James Olson, a natural burial expert and owner of Olson Funeral Home and Cremation Service in Sheboygan, Wisconsin, said natural burials aren’t a new concept, though it may seem otherwise.

“Green burials have caught on, but it’s been going on all along; it just got a name now,” he said.

It wasn’t until the Civil War, when dead soldiers had to be transported back to their families, that embalming became commonplace in the US, said Olson.

The practice continued over the years as people became more transient and were no longer buried on the family homestead.

Olson said the US is one of the few countries that still embalms bodies and doesn’t re-use grave space.

“The US likes concrete boxes; it’s what we got used to,” Olson said. He said that’s changing as more families are wanting a service that reflects their eco-friendly lifestyle.

Many families, he said, opt to have a body not embalmed, to have it embalmed with formaldehyde-free products and/or request biodegradable clothing, shrouds or a casket for burial.

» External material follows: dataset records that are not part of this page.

A KEGG organism pathway
Organism: Candidatus Arthromitus sp. SFB-mouse-NL (Prokaryotes > Bacteria > Clostridia > Neoarthromitus)

## Reaction sequence 1
(1) IMP => Xanthosine 5'-phosphate. IMP + NAD+ + H2O <=> Xanthosine 5'-phosphate + NADH + H+ (R01130, EC 1.1.1.205). Catalysed by IMP dehydrogenase: guaC (SFBmNL_00678).
(2) Xanthosine 5'-phosphate => GMP. ATP + Xanthosine 5'-phosphate + Ammonia <=> AMP + Diphosphate + GMP (R01230, EC 6.3.5.2). Catalysed by GMP synthase (glutamine-hydrolysing): guaA (SFBmNL_00680). Alternatively: ATP + Xanthosine 5'-phosphate + L-Glutamine + H2O <=> AMP + Diphosphate + GMP + L-Glutamate (R01231, EC 6.3.5.2). Catalysed by GMP synthase (glutamine-hydrolysing): guaA.
(3) GMP <=> GDP. ATP + GMP <=> ADP + GDP (R00332, EC 2.7.4.8). Catalysed by guanylate kinase: gpk (SFBmNL_00635).
(4) GDP <=> GTP. Reaction R00330. No gene of this genome is placed on this step.

## Reaction sequence 2
(1) IMP => N6-(1,2-Dicarboxyethyl)-AMP. GTP + IMP + L-Aspartate <=> GDP + Orthophosphate + N6-(1,2-Dicarboxyethyl)-AMP (R01135, EC 6.3.4.4). Catalysed by adenylosuccinate synthase: purA2 (SFBmNL_01196).
(2) N6-(1,2-Dicarboxyethyl)-AMP => AMP. N6-(1,2-Dicarboxyethyl)-AMP <=> Fumarate + AMP (R01083, EC 4.3.2.2). Catalysed by adenylosuccinate lyase: purB (SFBmNL_01194).
(3) AMP <=> ADP. ATP + AMP <=> 2 ADP (R00127, EC 2.7.4.3). Catalysed by adenylate kinase: adk (SFBmNL_01447).
(4) ADP <=> ATP. Reaction R00331. No gene of this genome is placed on this step.

## Further reactions
1-(5'-Phosphoribosyl)-5-amino-4-(N-succinocarboxamide)-imidazole <=> 1-(5'-Phosphoribosyl)-5-amino-4-imidazolecarboxamide. 1-(5'-Phosphoribosyl)-5-amino-4-(N-succinocarboxamide)-imidazole <=> Fumarate + 1-(5'-Phosphoribosyl)-5-amino-4-imidazolecarboxamide (R04559, EC 4.3.2.2). Catalysed by adenylosuccinate lyase: purB.
Adenosine => Inosine. Adenosine + H2O <=> Inosine + Ammonia (R01560, EC 3.5.4.4). Catalysed by purine-nucleoside/S-methyl-5'-thioadenosine phosphorylase / adenosine deaminase: SFBmNL_00894.
Inosine <=> Hypoxanthine. Inosine + Orthophosphate <=> Hypoxanthine + alpha-D-Ribose 1-phosphate (R01863, EC 2.4.2.1). Catalysed by purine-nucleoside phosphorylase: deoD (SFBmNL_00386); purine-nucleoside/S-methyl-5'-thioadenosine phosphorylase / adenosine deaminase: SFBmNL_00894.
Guanosine <=> Guanine. Guanosine + Orthophosphate <=> Guanine + alpha-D-Ribose 1-phosphate (R02147, EC 2.4.2.1). Catalysed by purine-nucleoside phosphorylase: deoD; purine-nucleoside/S-methyl-5'-thioadenosine phosphorylase / adenosine deaminase: SFBmNL_00894.
D-Ribose 5-phosphate => 5-Phospho-alpha-D-ribose 1-diphosphate. ATP + D-Ribose 5-phosphate <=> AMP + 5-Phospho-alpha-D-ribose 1-diphosphate (R01049, EC 2.7.6.1). Catalysed by ribose-phosphate pyrophosphokinase: prsA (SFBmNL_01589).
1-(5'-Phosphoribosyl)-5-amino-4-imidazolecarboxamide <=> 5-Amino-4-imidazolecarboxyamide. 1-(5'-Phosphoribosyl)-5-amino-4-imidazolecarboxamide + Diphosphate <=> 5-Amino-4-imidazolecarboxyamide + 5-Phospho-alpha-D-ribose 1-diphosphate (R04378, EC 2.4.2.7). Catalysed by adenine phosphoribosyltransferase: apt (SFBmNL_00931).
Adenine => Hypoxanthine. Adenine + H2O <=> Hypoxanthine + Ammonia (R01244, EC 3.5.4.2). Catalysed by adenine deaminase: ade (SFBmNL_01314).
Hypoxanthine => IMP. IMP + Diphosphate <=> Hypoxanthine + 5-Phospho-alpha-D-ribose 1-diphosphate (R01132, EC 2.4.2.8). Catalysed by hypoxanthine phosphoribosyltransferase: SFBmNL_01568.
Adenine <=> Deoxyadenosine. Deoxyadenosine + Orthophosphate <=> Adenine + 2-Deoxy-D-ribose 1-phosphate (R02557, EC 2.4.2.1). Catalysed by purine-nucleoside phosphorylase: deoD.
dAMP <=> dADP. ATP + dAMP <=> ADP + dADP (R01547, EC 2.7.4.3). Catalysed by adenylate kinase: adk.
Deoxyinosine <=> Hypoxanthine. Deoxyinosine + Orthophosphate <=> Hypoxanthine + 2-Deoxy-D-ribose 1-phosphate (R02748, EC 2.4.2.1). Catalysed by purine-nucleoside phosphorylase: deoD.
AMP <=> Adenine. AMP + Diphosphate <=> Adenine + 5-Phospho-alpha-D-ribose 1-diphosphate (R00190, EC 2.4.2.7). Catalysed by adenine phosphoribosyltransferase: apt.
Adenosine <=> Adenine. Adenosine + Orthophosphate <=> Adenine + alpha-D-Ribose 1-phosphate (R01561, EC 2.4.2.1). Catalysed by purine-nucleoside phosphorylase: deoD; purine-nucleoside/S-methyl-5'-thioadenosine phosphorylase / adenosine deaminase: SFBmNL_00894.
Xanthine => Xanthosine 5'-phosphate. Xanthosine 5'-phosphate + Diphosphate <=> Xanthine + 5-Phospho-alpha-D-ribose 1-diphosphate (R02142, EC 2.4.2.8). Catalysed by hypoxanthine phosphoribosyltransferase: SFBmNL_01568.
Xanthosine <=> Xanthine. Xanthosine + Orthophosphate <=> Xanthine + alpha-D-Ribose 1-phosphate (R02297, EC 2.4.2.1). Catalysed by purine-nucleoside phosphorylase: deoD.
ADP => dADP. dADP + Thioredoxin disulfide + H2O <=> Thioredoxin + ADP (R02017, EC 1.17.4.1). Catalysed by ribonucleoside-diphosphate reductase alpha chain: SFBmNL_01272.
ATP => 3',5'-Cyclic AMP. ATP <=> 3',5'-Cyclic AMP + Diphosphate (R00089, EC 4.6.1.1). Catalysed by adenylate cyclase, class 2: SFBmNL_00381.
Guanine => GMP. GMP + Diphosphate <=> Guanine + 5-Phospho-alpha-D-ribose 1-diphosphate (R01229, EC 2.4.2.8). Catalysed by hypoxanthine phosphoribosyltransferase: SFBmNL_01568.
GDP => dGDP. dGDP + Thioredoxin disulfide + H2O <=> GDP + Thioredoxin (R02019, EC 1.17.4.1). Catalysed by ribonucleoside-diphosphate reductase alpha chain: SFBmNL_01272.
dGTP => dGMP. dGTP + H2O <=> dGMP + Diphosphate (R01855, EC 3.6.1.-). Catalysed by XTP/dITP diphosphohydrolase: SFBmNL_00420.
dGMP <=> dGDP. ATP + dGMP <=> ADP + dGDP (R02090, EC 2.7.4.8). Catalysed by guanylate kinase: gpk.
N6-Succino-2-amino-2'-deoxyadenylate => dZMP. N6-Succino-2-amino-2'-deoxyadenylate <=> dZMP + Fumarate (R12851, EC 4.3.2.2). Catalysed by adenylosuccinate lyase: purB.
dZMP => dZDP. dZMP + ATP <=> dZDP + ADP (R12852, EC 2.7.4.8). Catalysed by guanylate kinase: gpk.
Deoxyguanosine <=> Guanine. Deoxyguanosine + Orthophosphate <=> Guanine + 2-Deoxy-D-ribose 1-phosphate (R01969, EC 2.4.2.1). Catalysed by purine-nucleoside phosphorylase: deoD.
GTP => Guanosine 3'-diphosphate 5'-triphosphate. ATP + GTP <=> AMP + Guanosine 3'-diphosphate 5'-triphosphate (R00429, EC 2.7.6.5). Catalysed by GTP diphosphokinase / guanosine-3',5'-bis(diphosphate) 3'-diphosphatase: relA (SFBmNL_00930); GTP pyrophosphokinase: SFBmNL_01408.
Guanosine 3',5'-bis(diphosphate) <=> GDP. Guanosine 3',5'-bis(diphosphate) + H2O <=> GDP + Diphosphate (R00336, EC 3.1.7.2). Catalysed by GTP diphosphokinase / guanosine-3',5'-bis(diphosphate) 3'-diphosphatase: relA.
GTP => 3',5'-Cyclic GMP. GTP <=> 3',5'-Cyclic GMP + Diphosphate (R00434, EC 4.6.1.1). Catalysed by adenylate cyclase, class 2: SFBmNL_00381.
ITP => IMP. ITP + H2O <=> IMP + Diphosphate (R00720, EC 3.6.1.66). Catalysed by XTP/dITP diphosphohydrolase: SFBmNL_00420.
ADP-ribose => D-Ribose 5-phosphate. ADP-ribose + H2O <=> AMP + D-Ribose 5-phosphate (R01054, EC 3.6.1.13, 3.6.1.-). Catalysed by ADP-ribose diphosphatase: SFBmNL_01206.
alpha-D-Ribose 1-phosphate <=> D-Ribose 5-phosphate (R01057, EC 5.4.2.2, 5.4.2.7). Catalysed by phosphoglucomutase: SFBmNL_01000; phosphopentomutase: deoB (SFBmNL_01204).
XTP => Xanthosine 5'-phosphate. XTP + H2O <=> Xanthosine 5'-phosphate + Diphosphate (R02720, EC 3.6.1.66). Catalysed by XTP/dITP diphosphohydrolase: SFBmNL_00420.
dITP => 2'-Deoxyinosine 5'-phosphate. dITP + H2O <=> 2'-Deoxyinosine 5'-phosphate + Diphosphate (R03531, EC 3.6.1.66). Catalysed by XTP/dITP diphosphohydrolase: SFBmNL_00420.
2',3'-Cyclic AMP => 3'-AMP. 2',3'-Cyclic AMP + H2O <=> 3'-AMP (R03537, EC 3.1.4.16). Catalysed by 2',3'-cyclic-nucleotide 2'-phosphodiesterase / 3'-nucleotidase: SFBmNL_00687.
3'-AMP => Adenosine. 3'-AMP + H2O <=> Adenosine + Orthophosphate (R01562, EC 3.1.3.6). Catalysed by 2',3'-cyclic-nucleotide 2'-phosphodiesterase / 3'-nucleotidase: SFBmNL_00687.
2',3'-Cyclic GMP => Guanosine 3'-phosphate. 2',3'-Cyclic GMP + H2O <=> Guanosine 3'-phosphate (R05135, EC 3.1.4.16). Catalysed by 2',3'-cyclic-nucleotide 2'-phosphodiesterase / 3'-nucleotidase: SFBmNL_00687.
Guanosine 3'-phosphate => Guanosine. Guanosine 3'-phosphate + H2O <=> Guanosine + Orthophosphate (R02148, EC 3.1.3.6). Catalysed by 2',3'-cyclic-nucleotide 2'-phosphodiesterase / 3'-nucleotidase: SFBmNL_00687.

This pathway is Purine metabolism - Candidatus Arthromitus sp. SFB-mouse-NL.
KEGG pathway aso00230
Class: Metabolism > Nucleotide metabolism

## Modules complete in this genome
PRPP biosynthesis, ribose-5P => PRPP (M00005)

A 2017 Pew Research Center report revealed that 74 per cent of US adults feel that “the country should do whatever it takes to protect the environment.”

Some religious traditions embrace a green burial approach. Jews are often buried, without embalming, in a wooden coffin held together with wooden dowels rather than nails. The idea is that the coffin and the body will both decompose and return to the earth.

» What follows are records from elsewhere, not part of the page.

One subsystem of AGORA 1.03 Bacillus endophyticus 2102, a genome-scale metabolic model of Bacillus endophyticus 2102: 12 reactions and 14 genes.

1. acyl-carrier protein synthase, EC 2.7.8.7
   apoprotein + CoA → acyl carrier protein + H+ + adenosine 3,5-bismonophosphate(4-)  (cytosol)
   Genes: g.25385.CDS.4392

2. ATP:Pantothenate 4-Phosphotransferase
   ATP + pantetheine ⇌ ADP + H+ + Pantetheine 4-phosphate  (cytosol)
   Genes: g.25385.CDS.4484

3. Phosphopantetheine Adenylyltransferase (Ec 2.7.7.3)
   ATP + H+ + Pantetheine 4-phosphate → Dephospho-CoA + Diphosphate  (cytosol)
   Genes: 1196029.3.peg.1228

4. Dephospho Coenzyme A Kinase, EC 2.7.1.24
   ATP + Dephospho-CoA → ADP + CoA + H+  (cytosol)
   Genes: 1196029.3.peg.740

5. 2 dehydropantoate formaldehyde lyase 3 methyl 2 oxobutanoate forming
   2-Dehydropantoate ⇌ 3-methyl-2-oxobutanoate + formaldehyde  (cytosol)
   Genes: g.25385.CDS.2590 or g.25385.CDS.4768

6. 3-methyl-2-oxobutanoate hydroxymethyltransferase, EC 2.1.2.11
   3-methyl-2-oxobutanoate + H2O + 5,10-Methylenetetrahydrofolate → 2-Dehydropantoate + 5,6,7,8-Tetrahydrofolate  (cytosol)
   Genes: 1196029.3.peg.2547

7. 2 dehydropantoate 2 reductase
   2-Dehydropantoate + H+ + NADPH ⇌ NADP+ + (R)-Pantoate  (cytosol)
   Genes: 1196029.3.peg.1237 or 1196029.3.peg.1607

8. pantothenate synthase, EC 6.3.2.1
   beta-alanine + ATP + (R)-Pantoate → AMP + H+ + (R)-Pantothenate + Diphosphate  (cytosol)
   Genes: 1196029.3.peg.2548

9. Pantothenate Kinase, EC 2.7.1.33
   ATP + (R)-Pantothenate → D-4-Phosphopantothenate + ADP + H+  (cytosol)
   Genes: 1196029.3.peg.4639 or 1196029.3.peg.4869

10. Phosphopantothenate-Cysteine Ligase, EC 6.3.2, 6.3.2.5
   D-4-Phosphopantothenate + ATP + L-cysteine → N-((R)-4-Phosphopantothenoyl)-L-cysteine + AMP + H+ + Diphosphate  (cytosol)
   Genes: 1196029.3.peg.1283

11. Phosphopantothenoylcysteine Decarboxylase, EC 4.1.1.36
   N-((R)-4-Phosphopantothenoyl)-L-cysteine + H+ → CO2 + Pantetheine 4-phosphate  (cytosol)
   Genes: 1196029.3.peg.1283

12. (R)-4-Phosphopantothenate:L-Cysteine Ligase Ec:6.3.2.5
   D-4-Phosphopantothenate + CTP + L-cysteine → N-((R)-4-Phosphopantothenoyl)-L-cysteine + CMP + H+ + Diphosphate  (cytosol)
   Genes: g.25385.CDS.1321

Subsystem: CoA synthesis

Thomas Lynch, a funeral director and author of the forthcoming book Whence and Whither: On Lives and Living, a text about what comes after death, said he wasn’t surprised to learn about Washington state’s recomposition efforts.

“Everyone wants to be really useful in their demise. It has not so much to do with the method of disposition, but the participation in it.”

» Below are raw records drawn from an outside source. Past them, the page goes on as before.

Shikimate pathway, phosphoenolpyruvate + erythrose-4P => chorismate (module M00022, complete in this genome):
(1) Phosphoenolpyruvate + D-Erythrose 4-phosphate <=> 2-Dehydro-3-deoxy-D-arabino-heptonate 7-phosphate. Phosphoenolpyruvate + D-Erythrose 4-phosphate + H2O <=> 2-Dehydro-3-deoxy-D-arabino-heptonate 7-phosphate + Orthophosphate (R01826, EC 2.5.1.54). Catalysed by 3-deoxy-7-phosphoheptulonate synthase: VPUCM_0534, VPUCM_1693, VPUCM_20493.
(2) 2-Dehydro-3-deoxy-D-arabino-heptonate 7-phosphate <=> 3-Dehydroquinate. 2-Dehydro-3-deoxy-D-arabino-heptonate 7-phosphate <=> 3-Dehydroquinate + Orthophosphate (R03083, EC 4.2.3.4). Catalysed by 3-dehydroquinate synthase: VPUCM_2847.
(3) 3-Dehydroquinate <=> 3-Dehydroshikimate. 3-Dehydroquinate <=> 3-Dehydroshikimate + H2O (R03084, EC 4.2.1.10). Catalysed by 3-dehydroquinate dehydratase II: VPUCM_2977.
(4) 3-Dehydroshikimate <=> Shikimate. Shikimate + NADP+ <=> 3-Dehydroshikimate + NADPH + H+ (R02413, EC 1.1.1.25). Catalysed by shikimate dehydrogenase: VPUCM_3113.
(5) Shikimate <=> Shikimate 3-phosphate. ATP + Shikimate <=> ADP + Shikimate 3-phosphate (R02412, EC 2.7.1.71). Catalysed by shikimate kinase: VPUCM_2848.
(6) Shikimate 3-phosphate <=> 5-O-(1-Carboxyvinyl)-3-phosphoshikimate. Phosphoenolpyruvate + Shikimate 3-phosphate <=> Orthophosphate + 5-O-(1-Carboxyvinyl)-3-phosphoshikimate (R03460, EC 2.5.1.19). Catalysed by 3-phosphoshikimate 1-carboxyvinyltransferase: VPUCM_2188.
(7) 5-O-(1-Carboxyvinyl)-3-phosphoshikimate <=> Chorismate. 5-O-(1-Carboxyvinyl)-3-phosphoshikimate <=> Chorismate + Orthophosphate (R01714, EC 4.2.3.5). Catalysed by chorismate synthase: VPUCM_2290.

Tryptophan biosynthesis, chorismate => tryptophan (module M00023, complete in this genome):
(1) Chorismate <=> Anthranilate. Chorismate + Ammonia <=> Anthranilate + Pyruvate + H2O (R00985, EC 4.1.3.27). Catalysed by anthranilate synthase component I: VPUCM_1262; anthranilate synthase component II: VPUCM_1261. Alternatively: Chorismate + L-Glutamine <=> Anthranilate + Pyruvate + L-Glutamate (R00986, EC 4.1.3.27). Catalysed by anthranilate synthase component I: VPUCM_1262; anthranilate synthase component II: VPUCM_1261.
(2) Anthranilate <=> N-(5-Phospho-D-ribosyl)anthranilate. N-(5-Phospho-D-ribosyl)anthranilate + Diphosphate <=> Anthranilate + 5-Phospho-alpha-D-ribose 1-diphosphate (R01073, EC 2.4.2.18). Catalysed by anthranilate phosphoribosyltransferase: VPUCM_1260.
(3) N-(5-Phospho-D-ribosyl)anthranilate <=> 1-(2-Carboxyphenylamino)-1-deoxy-D-ribulose 5-phosphate (R03509, EC 5.3.1.24). Catalysed by indole-3-glycerol phosphate synthase / phosphoribosylanthranilate isomerase: VPUCM_1259.
(4) 1-(2-Carboxyphenylamino)-1-deoxy-D-ribulose 5-phosphate <=> Indoleglycerol phosphate. 1-(2-Carboxyphenylamino)-1-deoxy-D-ribulose 5-phosphate <=> Indoleglycerol phosphate + CO2 + H2O (R03508, EC 4.1.1.48). Catalysed by indole-3-glycerol phosphate synthase / phosphoribosylanthranilate isomerase: VPUCM_1259.
(5) Indoleglycerol phosphate <=> L-Tryptophan. L-Serine + Indoleglycerol phosphate <=> L-Tryptophan + D-Glyceraldehyde 3-phosphate + H2O (R02722, EC 4.2.1.20). Catalysed by tryptophan synthase alpha chain: VPUCM_1257; tryptophan synthase beta chain: VPUCM_1258, VPUCM_21058.

Glyoxylate cycle (module M00012, complete in this genome):
(1) Acetyl-CoA + Oxaloacetate <=> Citrate. Citrate + CoA <=> Acetyl-CoA + H2O + Oxaloacetate (R00351, EC 2.3.3.1, 2.3.3.5). Catalysed by citrate synthase: VPUCM_2382; 2-methylcitrate synthase: VPUCM_1727.
(2) Citrate <=> cis-Aconitate. Citrate <=> cis-Aconitate + H2O (R01325, EC 4.2.1.3). Catalysed by aconitate hydratase 2 / 2-methylisocitrate dehydratase: VPUCM_2585.
(3) cis-Aconitate <=> Isocitrate. Isocitrate <=> cis-Aconitate + H2O (R01900, EC 4.2.1.3). Catalysed by aconitate hydratase 2 / 2-methylisocitrate dehydratase: VPUCM_2585.
(4) Isocitrate <=> Glyoxylate. Isocitrate <=> Succinate + Glyoxylate (R00479, EC 4.1.3.1). Catalysed by isocitrate/methylisocitrate lyase: VPUCM_0570.
(5) Acetyl-CoA + Glyoxylate <=> (S)-Malate. (S)-Malate + CoA <=> Acetyl-CoA + H2O + Glyoxylate (R00472, EC 2.3.3.9). Catalysed by malate synthase: VPUCM_0569, VPUCM_20194.
(6) (S)-Malate <=> Oxaloacetate. (S)-Malate + NAD+ <=> Oxaloacetate + NADH + H+ (R00342, EC 1.1.1.37). Catalysed by malate dehydrogenase: VPUCM_0347.

Threonine biosynthesis, aspartate => homoserine => threonine (module M00018, complete in this genome):
(1) L-Aspartate <=> 4-Phospho-L-aspartate. ATP + L-Aspartate <=> ADP + 4-Phospho-L-aspartate (R00480, EC 2.7.2.4). Catalysed by aspartate kinase: VPUCM_1800, VPUCM_2634, VPUCM_2820; bifunctional aspartokinase / homoserine dehydrogenase 1: VPUCM_0485; bifunctional aspartokinase / homoserine dehydrogenase 2: VPUCM_2866.
(2) 4-Phospho-L-aspartate <=> L-Aspartate 4-semialdehyde. L-Aspartate 4-semialdehyde + Orthophosphate + NADP+ <=> 4-Phospho-L-aspartate + NADPH + H+ (R02291, EC 1.2.1.11). Catalysed by aspartate-semialdehyde dehydrogenase: VPUCM_2227, VPUCM_2281.
(3) L-Aspartate 4-semialdehyde <=> L-Homoserine. L-Homoserine + NAD+ <=> L-Aspartate 4-semialdehyde + NADH + H+ (R01773, EC 1.1.1.3). Catalysed by bifunctional aspartokinase / homoserine dehydrogenase 1: VPUCM_0485; bifunctional aspartokinase / homoserine dehydrogenase 2: VPUCM_2866. Alternatively: L-Homoserine + NADP+ <=> L-Aspartate 4-semialdehyde + NADPH + H+ (R01775, EC 1.1.1.3). Catalysed by bifunctional aspartokinase / homoserine dehydrogenase 1: VPUCM_0485; bifunctional aspartokinase / homoserine dehydrogenase 2: VPUCM_2866.
(4) L-Homoserine <=> O-Phospho-L-homoserine. ATP + L-Homoserine <=> ADP + O-Phospho-L-homoserine (R01771, EC 2.7.1.39). Catalysed by homoserine kinase: VPUCM_0486.
(5) O-Phospho-L-homoserine <=> L-Threonine. O-Phospho-L-homoserine + H2O <=> L-Threonine + Orthophosphate (R01466, EC 4.2.3.1). Catalysed by threonine synthase: VPUCM_0487.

– Thomas Lynch, a funeral director and author of the forthcoming book Whence and Whither: On Lives and Living.

“Everyone wants to be really useful in their demise,” he said. “It has not so much to do with the method of disposition, but the participation in it.”

Seeing those wishes through can be healing for those left behind, he said.

“There’s this proper, useful energy created when the living are responsible to the dead for getting the dead to where they need to go,” said Lynch, who has been a funeral director in Michigan since the 1970s.

He said most people choose cremation in his state. Families are invited to see the process, but most decline. Out of sight, out of mind is how today’s culture deals with death, he explained.

He wants that to change.

“I think probably the culture is moving in the direction of paying to have it done rather than picking up their end of the shovel, or fire, or in this case a compost heap,” he said. “So I think this [recomposition] will be another sort of flash in the pan until people figure out a way to deal with their dead as a way of dealing with death.”

Lynch added that younger generations, who may grow their own food, for example, would likely be most interested in recomposition.

The Washington State Legislature is also looking to allow alkaline hydrolysis, which is a chemical process that dissolves the body using a liquid solution, leaving behind bones that can be ground into ash and using less energy than cremation. It’s currently legal in 16 states.

Pedersen noted that these changes wouldn’t eliminate the option for burial or cremation but would instead allow additional choices.

Having those choices is important, he said, since we all have to deal with what happens to our bodies in the end.

“Every one of us is going to have to face death eventually,” he said.